I know that most sprint triathlon training schedules are around 16-20 weeks long, which would get me prepped if I wanted to do a January triathlon. Hmm, timing was a bit off. So, I'm going to do some pre-training for a few weeks prior to training. I would probably have a hard time consistently swimming/running/biking the week-one times right now anyway. In fact, right now, I'd be lucky if I could run a mile without feeling as if I'd been punched straight in the lungs. I haven't biked much since I wrecked my old bike on a major road about 4 years ago. As far as swimming goes, I have never done it for any reason other than recreation! This could be interesting...
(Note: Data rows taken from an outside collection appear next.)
133. Lead (Pb+2) ABC transporter (PBt)
   ATP [cytosol] + H2O [cytosol] + Lead [cytosol] → ADP [cytosol] + H+ [cytosol] + Lead [extracellular space] + phosphate [cytosol]
   Genes: B963_RS06555

134. pimelate transport via diffusion, reversible (PIMEtr)
   Pimelate [extracellular space] ⇌ Pimelate [cytosol]

135. phosphate transport via ABC system (PIabc), EC 3.6.3.27
   ATP [cytosol] + H2O [cytosol] + phosphate [extracellular space] → ADP [cytosol] + H+ [cytosol] + 2 phosphate [cytosol]
   Genes: B963_RS14370 and B963_RS14365 and B963_RS14380 and B963_RS14375

136. PIt6b irreversible (PIt6bi)
   H+ [extracellular space] + phosphate [extracellular space] → H+ [cytosol] + phosphate [cytosol]
   Genes: B963_RS10450

137. PIt7ir
   3 Sodium [extracellular space] + phosphate [extracellular space] → 3 Sodium [cytosol] + phosphate [cytosol]
   Genes: B963_RS07765

138. Pantothenate sodium symporter (PNTOt4)
   Sodium [extracellular space] + (R)-Pantothenate [extracellular space] → Sodium [cytosol] + (R)-Pantothenate [cytosol]
   Genes: 1224930.3.2553_1.peg

139. Diphosphate export via proton symport (PPIt2e)
   H+ [cytosol] + Diphosphate [cytosol] → H+ [extracellular space] + Diphosphate [extracellular space]
   Genes: B963_RS10450

140. Transport of Proline via Pat4 (PROPAT4te)
   L-proline [extracellular space] ⇌ L-proline [cytosol]
   Genes: B963_RS10005

141. L proline transport in via proton symport (PROt2)
   H+ [extracellular space] + L-proline [extracellular space] → H+ [cytosol] + L-proline [cytosol]
   Genes: B963_RS10005

142. Na+/Proline-L Symporter (PROt4)
   Sodium [extracellular space] + L-proline [extracellular space] → Sodium [cytosol] + L-proline [cytosol]
   Genes: B963_RS17020

143. Putrescine-ABC transport (PTRCabc), EC 3.6.3.31
   ATP [cytosol] + H2O [cytosol] + Putrescine [extracellular space] → ADP [cytosol] + H+ [cytosol] + phosphate [cytosol] + Putrescine [cytosol]
   Genes: B963_RS12485 and unknown gene and B963_RS12480 and B963_RS12475 and unknown genes and B963_RS12490

144. riboflavin transport in via proton symport reversible (RIBFLVt2r)
   H+ [extracellular space] + Riboflavin [extracellular space] ⇌ H+ [cytosol] + Riboflavin [cytosol]
   Genes: B963_RS14835

145. salicin transport via PEP:Pyr PTS (SALCpts)
   Phosphoenolpyruvate [cytosol] + Salicin [extracellular space] → Pyruvate [cytosol] + Salicin 6-phosphate [cytosol]
   Genes: unknown genes and B963_RS12400 and unknown gene

146. D sorbitol transport via PEPPyr PTS (SBTpts)
   Phosphoenolpyruvate [cytosol] + D-glucitol [extracellular space] → Pyruvate [cytosol] + D-Sorbitol 6-phosphate [cytosol]
   Genes: unknown gene and B963_RS12400 and unknown genes

147. L-serine reversible transport via proton symport (SERt2r)
   H+ [extracellular space] + L-serine [extracellular space] ⇌ H+ [cytosol] + L-serine [cytosol]
   Genes: B963_RS05975 or B963_RS15835

148. Siroheme transport via ABC system (SHEMEabc)
   ATP [cytosol] + H2O [cytosol] + Siroheme [extracellular space] → ADP [cytosol] + H+ [cytosol] + phosphate [cytosol] + Siroheme [cytosol]

149. sulfate transport in via proton symport (SO4t2)
   H+ [extracellular space] + sulfate [extracellular space] ⇌ H+ [cytosol] + sulfate [cytosol]

150. spermidine transport via ABC system (SPMDabc), EC 3.6.3.31
   ATP [cytosol] + H2O [cytosol] + Spermidine [extracellular space] → ADP [cytosol] + H+ [cytosol] + phosphate [cytosol] + Spermidine [cytosol]
   Genes: B963_RS12490 and unknown genes and B963_RS12480 and B963_RS12475 and B963_RS12485 and unknown gene

151. succinate transport via proton symport (SUCCt2r)
   H+ [extracellular space] + Succinate [extracellular space] ⇌ H+ [cytosol] + Succinate [cytosol]

152. sucrose transport via PEP:Pyr PTS (SUCpts), EC 2.7.1.69
   Phosphoenolpyruvate [cytosol] + Sucrose [extracellular space] → Pyruvate [cytosol] + Sucrose 6-phosphate [cytosol]
   Genes: B963_RS05680 and B963_RS12400 and unknown gene and B963_RS05680

153. Thymidine Transport in via Proton Symport Reversible (THMDt2r)
   H+ [extracellular space] + Thymidine [extracellular space] ⇌ H+ [cytosol] + Thymidine [cytosol]
   Genes: B963_RS09745

154. Thymidine Transport in via Sodium Symport (THMDt4)
   Sodium [extracellular space] + Thymidine [extracellular space] → Sodium [cytosol] + Thymidine [cytosol]
   Genes: B963_RS08770

155. Trimethylamine N-oxide transport via proton symport, reversible (TMAOt2r)
   H+ [extracellular space] + Trimethylamine N-oxide [extracellular space] ⇌ H+ [cytosol] + Trimethylamine N-oxide [cytosol]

This week I decided to boost my motivation by starting with some fun stuff and make myself feel confident about training soon...I'm calling this week and next my pre-pre-training weeks. I recently bought a livingsocial voucher for 2 weeks of kickboxing fitness classes, and last night I went to my first class. I spent about 7 weeks doing the Insanity workout last fall, and it was intense. A couple of weeks ago, I did a few of my Insanity videos just for a good intense workout, and during that class yesterday, I was SO grateful that I'd prepped by doing some Insanity! That was the most intense fitness class I've ever attended, and it was awesome!
I'm sore today, and tomorrow will be worse. So, I won't be back to class until Thursday and again Saturday. After my 2 weeks is up, I hope to have attended 6-7 total classes, which should put me in good shape to start pre-training. The following 3-4 weeks, I will repeat the same weekly training routine, and by the last week, I hope to be consistent with the times and ready to move on to week 2. My light running days just happen to coincide with soccer Mondays, which is perfect! I can easily get a 12-24 minute run in during soccer (or before/after). Now THAT is how you make training fun!
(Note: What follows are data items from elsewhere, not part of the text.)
  2,5-Diamino-6-(5-phospho-D-ribosylamino)pyrimidin-4(3H)-one <=> 5-Amino-6-(5'-phosphoribosylamino)uracil. 2,5-Diamino-6-(5-phospho-D-ribosylamino)pyrimidin-4(3H)-one + H2O <=> 5-Amino-6-(5'-phosphoribosylamino)uracil + Ammonia (R03459, EC 3.5.4.26). Catalysed by diaminohydroxyphosphoribosylaminopyrimidine deaminase / 5-amino-6-(5-phosphoribosylamino)uracil reductase: ribD (EZY12_16595).
  5-Amino-6-(5'-phosphoribosylamino)uracil <=> 5-Amino-6-(5'-phospho-D-ribitylamino)uracil. 5-Amino-6-(5'-phospho-D-ribitylamino)uracil + NADP+ <=> 5-Amino-6-(5'-phosphoribosylamino)uracil + NADPH + H+ (R03458, EC 1.1.1.193). Catalysed by diaminohydroxyphosphoribosylaminopyrimidine deaminase / 5-amino-6-(5-phosphoribosylamino)uracil reductase: ribD.
  D-Ribulose 5-phosphate <=> L-3,4-Dihydroxybutan-2-one 4-phosphate. D-Ribulose 5-phosphate <=> L-3,4-Dihydroxybutan-2-one 4-phosphate + Formate (R07281, EC 4.1.99.12). Catalysed by 3,4-dihydroxy 2-butanone 4-phosphate synthase / GTP cyclohydrolase II: ribA.
  1-Deoxy-D-xylulose 5-phosphate + Iminoglycine + Thiocarboxy-[sulfur-carrier protein] <=> 2-[(2R,5Z)-2-Carboxy-4-methylthiazol-5(2H)-ylidene]ethyl phosphate. 1-Deoxy-D-xylulose 5-phosphate + Iminoglycine + Thiocarboxy-[sulfur-carrier protein] <=> 2-[(2R,5Z)-2-Carboxy-4-methylthiazol-5(2H)-ylidene]ethyl phosphate + Sulfur-carrier protein + 2 H2O (R10247, EC 2.8.1.10). Catalysed by thiazole synthase: thiO (EZY12_07895).
  2-Polyprenyl-6-methoxyphenol <=> 2-Methoxy-6-all-trans-polyprenyl-1,4-benzoquinol. 2-Polyprenyl-6-methoxyphenol + Oxygen <=> 2-Methoxy-6-all-trans-polyprenyl-1,4-benzoquinol + H2O (R12658, EC 1.14.13.-). Catalysed by 2-octaprenyl-6-methoxyphenol hydroxylase: EZY12_00490.
  L-Aspartate 4-semialdehyde <=> (2S,4S)-4-Hydroxy-2,3,4,5-tetrahydrodipicolinate. L-Aspartate 4-semialdehyde + Pyruvate <=> (2S,4S)-4-Hydroxy-2,3,4,5-tetrahydrodipicolinate + H2O (R10147, EC 4.3.3.7). Catalysed by 4-hydroxy-tetrahydrodipicolinate synthase: dapA (EZY12_00060).
  meso-2,6-Diaminoheptanedioate <=> L-Lysine. meso-2,6-Diaminoheptanedioate <=> L-Lysine + CO2 (R00451, EC 4.1.1.20). Catalysed by diaminopimelate decarboxylase: lysA (EZY12_25765).
  N-Succinyl-2-L-amino-6-oxoheptanedioate <=> N-Succinyl-LL-2,6-diaminoheptanedioate. N-Succinyl-LL-2,6-diaminoheptanedioate + 2-Oxoglutarate <=> N-Succinyl-2-L-amino-6-oxoheptanedioate + L-Glutamate (R04475, EC 2.6.1.17). Catalysed by acetylornithine/N-succinyldiaminopimelate aminotransferase: EZY12_17550.
  L-Homocysteine <=> L-Methionine. 5-Methyltetrahydrofolate + L-Homocysteine <=> Tetrahydrofolate + L-Methionine (R00946, EC 2.1.1.13). Catalysed by 5-methyltetrahydrofolate--homocysteine methyltransferase: metH (EZY12_26490).
  Adenosyl cobyrinate a,c diamide <=> Adenosyl cobyrinate hexaamide. Adenosyl cobyrinate a,c diamide + 4 L-Glutamine + 4 ATP + 4 H2O <=> Adenosyl cobyrinate hexaamide + 4 L-Glutamate + 4 Orthophosphate + 4 ADP (R05225, EC 6.3.5.10). Catalysed by adenosylcobyric acid synthase: cobQ (EZY12_23890).
  Adenosyl cobinamide <=> Adenosyl cobinamide phosphate. Adenosyl cobinamide + ATP <=> Adenosyl cobinamide phosphate + ADP (R05221, EC 2.7.1.156). Catalysed by adenosylcobinamide kinase / adenosylcobinamide-phosphate guanylyltransferase: cobU (EZY12_22845).
  Adenosyl cobinamide <=> Adenosyl cobinamide phosphate. Adenosyl cobinamide + GTP <=> Adenosyl cobinamide phosphate + GDP (R06558, EC 2.7.1.156). Catalysed by adenosylcobinamide kinase / adenosylcobinamide-phosphate guanylyltransferase: cobU.
  Adenosyl cobinamide phosphate <=> Adenosine-GDP-cobinamide. Adenosyl cobinamide phosphate + GTP <=> Adenosine-GDP-cobinamide + Diphosphate (R05222, EC 2.7.7.62). Catalysed by adenosylcobinamide kinase / adenosylcobinamide-phosphate guanylyltransferase: cobU.
  (Z)-But-2-ene-1,2,3-tricarboxylate <=> (2S,3R)-3-Hydroxybutane-1,2,3-tricarboxylate. (2S,3R)-3-Hydroxybutane-1,2,3-tricarboxylate <=> (Z)-But-2-ene-1,2,3-tricarboxylate + H2O (R04425, EC 4.2.1.99). Catalysed by aconitate hydratase 2 / 2-methylisocitrate dehydratase: acnB.
  D-Glyceraldehyde 3-phosphate + Pyruvate <=> 1-Deoxy-D-xylulose 5-phosphate. Pyruvate + D-Glyceraldehyde 3-phosphate <=> 1-Deoxy-D-xylulose 5-phosphate + CO2 (R05636, EC 2.2.1.7). Catalysed by 1-deoxy-D-xylulose-5-phosphate synthase: EZY12_18475.
  2-C-Methyl-D-erythritol 2,4-cyclodiphosphate <=> 1-Hydroxy-2-methyl-2-butenyl 4-diphosphate. 2-C-Methyl-D-erythritol 2,4-cyclodiphosphate + 2 Reduced ferredoxin <=> 1-Hydroxy-2-methyl-2-butenyl 4-diphosphate + H2O + 2 Oxidized ferredoxin (R08689, EC 1.17.7.1). Catalysed by (E)-4-hydroxy-3-methylbut-2-enyl-diphosphate synthase: ispG (EZY12_04255).
  2-C-Methyl-D-erythritol 2,4-cyclodiphosphate <=> 1-Hydroxy-2-methyl-2-butenyl 4-diphosphate. 1-Hydroxy-2-methyl-2-butenyl 4-diphosphate + H2O + Oxidized flavodoxin <=> 2-C-Methyl-D-erythritol 2,4-cyclodiphosphate + Reduced flavodoxin (R10859, EC 1.17.7.3). Catalysed by (E)-4-hydroxy-3-methylbut-2-enyl-diphosphate synthase: ispG.
  Oxaloacetate <=> L-Aspartate. L-Aspartate + 2-Oxoglutarate <=> Oxaloacetate + L-Glutamate (R00355, EC 2.6.1.1). Catalysed by aspartate aminotransferase: EZY12_17350.
  Indoleglycerol phosphate <=> Indole. Indoleglycerol phosphate <=> Indole + D-Glyceraldehyde 3-phosphate (R02340, EC 4.2.1.20). Catalysed by tryptophan synthase alpha chain: trpA.
  3-Methyl-2-oxobutanoic acid <=> 2-Dehydropantoate. 5,10-Methylenetetrahydrofolate + 3-Methyl-2-oxobutanoic acid + H2O <=> Tetrahydrofolate + 2-Dehydropantoate (R01226, EC 2.1.2.11). Catalysed by 3-methyl-2-oxobutanoate hydroxymethyltransferase: panB (EZY12_06650).
  Pantetheine 4'-phosphate <=> Dephospho-CoA. ATP + Pantetheine 4'-phosphate <=> Diphosphate + Dephospho-CoA (R03035, EC 2.7.7.3). Catalysed by pantetheine-phosphate adenylyltransferase: coaD (EZY12_17590).
  Nitrogen <=> Ammonia. 16 ATP + Nitrogen + 8 Reduced ferredoxin + 8 H+ + 16 H2O <=> 16 Orthophosphate + 16 ADP + 8 Oxidized ferredoxin + 2 Ammonia + Hydrogen (R05185, EC 1.18.6.1). Catalysed by nitrogenase molybdenum-iron protein alpha chain: nifD (EZY12_01265).
  2,3,4,5-Tetrahydrodipicolinate <=> LL-2,6-Diaminoheptanedioate. LL-2,6-Diaminoheptanedioate + 2-Oxoglutarate <=> 2,3,4,5-Tetrahydrodipicolinate + L-Glutamate + H2O (R07613, EC 2.6.1.83). Catalysed by LL-diaminopimelate aminotransferase: EZY12_06100.
  Acetate <=> Acetyl-CoA. ATP + Acetate + CoA <=> AMP + Diphosphate + Acetyl-CoA (R00235, EC 6.2.1.1). Catalysed by acetyl-CoA synthetase: acs (EZY12_02575).
  10-Formyltetrahydrofolate <=> 5,10-Methenyltetrahydrofolate. 5,10-Methenyltetrahydrofolate + H2O <=> 10-Formyltetrahydrofolate + H+ (R01655, EC 3.5.4.9). Catalysed by methylenetetrahydrofolate dehydrogenase (NADP+) / methenyltetrahydrofolate cyclohydrolase: folD (EZY12_11270).
  5,10-Methenyltetrahydrofolate <=> 5,10-Methylenetetrahydrofolate. 5,10-Methylenetetrahydrofolate + NADP+ <=> 5,10-Methenyltetrahydrofolate + NADPH (R01220, EC 1.5.1.5). Catalysed by methylenetetrahydrofolate dehydrogenase (NADP+) / methenyltetrahydrofolate cyclohydrolase: folD.
  O-Phospho-L-serine <=> N-[(2S)-2-Amino-2-carboxyethyl]-L-glutamate. O-Phospho-L-serine + L-Glutamate <=> N-[(2S)-2-Amino-2-carboxyethyl]-L-glutamate + Orthophosphate (R11705, EC 2.5.1.140). Catalysed by N-(2-amino-2-carboxyethyl)-L-glutamate synthase: sbnA (EZY12_24660).
  N-[(2S)-2-Amino-2-carboxyethyl]-L-glutamate <=> L-2,3-Diaminopropanoate. N-[(2S)-2-Amino-2-carboxyethyl]-L-glutamate + NAD+ + H2O <=> 2-Oxoglutarate + L-2,3-Diaminopropanoate + NADH + H+ (R11655, EC 1.5.1.51). Catalysed by N-[(2S)-2-amino-2-carboxyethyl]-L-glutamate dehydrogenase: sbnB (EZY12_24665).
  Thiamin monophosphate <=> Thiamine. Thiamin monophosphate + H2O <=> Thiamine + Orthophosphate (R02135, EC 3.1.3.1, 3.1.3.100). Catalysed by alkaline phosphatase: EZY12_01780; ribosome biogenesis GTPase / thiamine phosphate phosphatase: rsgA (EZY12_03860).
  Orotate + 5-Phospho-alpha-D-ribose 1-diphosphate <=> Orotidine 5'-phosphate. Orotidine 5'-phosphate + Diphosphate <=> Orotate + 5-Phospho-alpha-D-ribose 1-diphosphate (R01870, EC 2.4.2.10). Catalysed by uridine monophosphate synthetase: EZY12_21150.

I've also decided to set up some benchmarks along the way. The sprint triathlon I really want to do is not until June 2012. It's the Iron Girl, which just sounds awesome. I have a short attention span, so I need benchmarks between now and then to keep me going and keep me interested. The first is the Muck Run (5k adventure race) on Oct 15th. I'm already getting excited to be in decent shape for that. I am hoping to find a Christmas-themed race (maybe even back home in Valdosta) in December. The next benchmark will be a mid-winter one, so it won't be easy to find a good race. Hopefully, if I've been consistently training, I'll be up for anything by then. With my training schedule, that's when I'll be ready for a sprint triathlon. Maybe I can find a duathlon.
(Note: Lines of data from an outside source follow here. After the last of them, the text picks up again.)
  3-Hydroxy-5-oxohexanoate <=> 3-Hydroxy-5-oxohexanoyl-CoA. 3-Hydroxy-5-oxohexanoate + Acetyl-CoA <=> 3-Hydroxy-5-oxohexanoyl-CoA + Acetate (R07832, EC 2.8.3.8). Catalysed by acetate CoA/acetoacetate CoA-transferase alpha subunit: atoD (ECABU_c25570); acetate CoA/acetoacetate CoA-transferase beta subunit: atoA (ECABU_c25580); acetate CoA-transferase: ydiF (ECABU_c19480).
  Trinitrotoluene <=> 4-Hydroxylamino-2,6-dinitrotoluene. Trinitrotoluene + 2 NADPH + 2 H+ <=> 4-Hydroxylamino-2,6-dinitrotoluene + 2 NADP+ + H2O (R08014, EC 1.-.-.-). Catalysed by nitroreductase: nfsA (ECABU_c08920); nitroreductase / dihydropteridine reductase: nfnB (ECABU_c06270); N-ethylmaleimide reductase: nemA (ECABU_c19030).
  2,4-Diamino-6-nitrotoluene <=> 2,4-Diamino-6-hydroxylaminotoluene (R08034, EC 1.12.99.6). Catalysed by hydrogenase large subunit: hyaB (ECABU_c10060), hybC (ECABU_c34000); hydrogenase small subunit: hyaA (ECABU_c10050), hybO (ECABU_c34030).
  Trinitrotoluene <=> 4-Hydroxylamino-2,6-dinitrotoluene. Trinitrotoluene + 2 NADH + 2 H+ <=> 4-Hydroxylamino-2,6-dinitrotoluene + 2 NAD+ + H2O (R08017, EC 1.-.-.-). Catalysed by nitroreductase: nfsA; nitroreductase / dihydropteridine reductase: nfnB; N-ethylmaleimide reductase: nemA.
  Trinitrotoluene <=> 2-Hydroxylamino-4,6-dinitrotoluene. Trinitrotoluene + 2 NADH + 2 H+ <=> 2-Hydroxylamino-4,6-dinitrotoluene + 2 NAD+ + H2O (R08042, EC 1.-.-.-). Catalysed by nitroreductase: nfsA; nitroreductase / dihydropteridine reductase: nfnB; N-ethylmaleimide reductase: nemA.
  Nerol <=> cis-Citral. Nerol + NADP+ <=> cis-Citral + NADPH + H+ (R08083, EC 1.1.1.183). Catalysed by alcohol/geraniol dehydrogenase (NADP+): yjgB.
  5-Fluoromuconolactone <=> 2-Maleylacetate. 5-Fluoromuconolactone + H2O <=> 2-Maleylacetate + Hydrofluoric acid (R08120, EC 3.1.1.45). Catalysed by carboxymethylenebutenolidase: ECABU_c34050, ECABU_c43280.
  4-Fluoromuconolactone <=> 2-Maleylacetate. 4-Fluoromuconolactone + H2O <=> 2-Maleylacetate + Hydrofluoric acid (R08121, EC 3.1.1.45). Catalysed by carboxymethylenebutenolidase: ECABU_c34050, ECABU_c43280.
  2,3,5-Trichlorodienelactone <=> 2,3,5-Trichloromaleylacetate. 2,3,5-Trichlorodienelactone + H2O <=> 2,3,5-Trichloromaleylacetate (R09136, EC 3.1.1.45). Catalysed by carboxymethylenebutenolidase: ECABU_c34050, ECABU_c43280.
  3-Chloro-2-methyldienelactone <=> 3-Chloro-2-methylmaleylacetate. 3-Chloro-2-methyldienelactone + H2O <=> 3-Chloro-2-methylmaleylacetate (R09220, EC 3.1.1.45). Catalysed by carboxymethylenebutenolidase: ECABU_c34050, ECABU_c43280.
  2-Chloro-5-methyl-cis-dienelactone <=> 2-Chloro-5-methylmaleylacetate. 2-Chloro-5-methyl-cis-dienelactone + H2O <=> 2-Chloro-5-methylmaleylacetate (R09222, EC 3.1.1.45). Catalysed by carboxymethylenebutenolidase: ECABU_c34050, ECABU_c43280.
  (R)-Lactate <=> Methylglyoxal. (R)-Lactate <=> Methylglyoxal + H2O (R09796, EC 4.2.1.130). Catalysed by D-lactate dehydratase / protein deglycase: hchA (ECABU_c22250).
  Methanesulfonic acid <=> Sulfite. Methanesulfonic acid + Reduced FMN + Oxygen <=> FMN + Sulfite + H2O + Formaldehyde (R10206, EC 1.14.14.34, 1.14.14.5). Catalysed by FMN reductase: ssuE (ECABU_c09760); alkanesulfonate monooxygenase: ssuD (ECABU_c09740).
  3,24-Dioxocholest-4-en-26-oyl-CoA <=> 3-Oxochol-4-en-24-oyl-CoA. 3,24-Dioxocholest-4-en-26-oyl-CoA + CoA <=> 3-Oxochol-4-en-24-oyl-CoA + Propanoyl-CoA (R13467, EC 2.3.1.16). Catalysed by acetyl-CoA acyltransferase: fadI, fadA.
  3,22-Dioxochol-4-en-24-oyl-CoA <=> 3-Oxopregnene-20-carboxyl-CoA. 3,22-Dioxochol-4-en-24-oyl-CoA + CoA <=> 3-Oxopregnene-20-carboxyl-CoA + Acetyl-CoA (R13471, EC 2.3.1.16). Catalysed by acetyl-CoA acyltransferase: fadI, fadA.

A huge part of training is also diet. I'm not always a healthy eater, especially when it comes to getting all the proper nutrients I need. Today I am starting my training diet. I'm sure I'll waver a good bit from time to time, but the goal is to be as consistent as possible with eating proper, balanced meals.
Next on my to-do list for training is to get the right equipment...bike helmet and tri-suit are really all I need. Getting the tri-suit is cheaper than buying a swimsuit, running shorts, bike shorts, etc. all separately. Plus, tri-suits look bad-a, so maybe I'll even take myself seriously! Now, fingers crossed, prayers raised...I can do this. I will do this.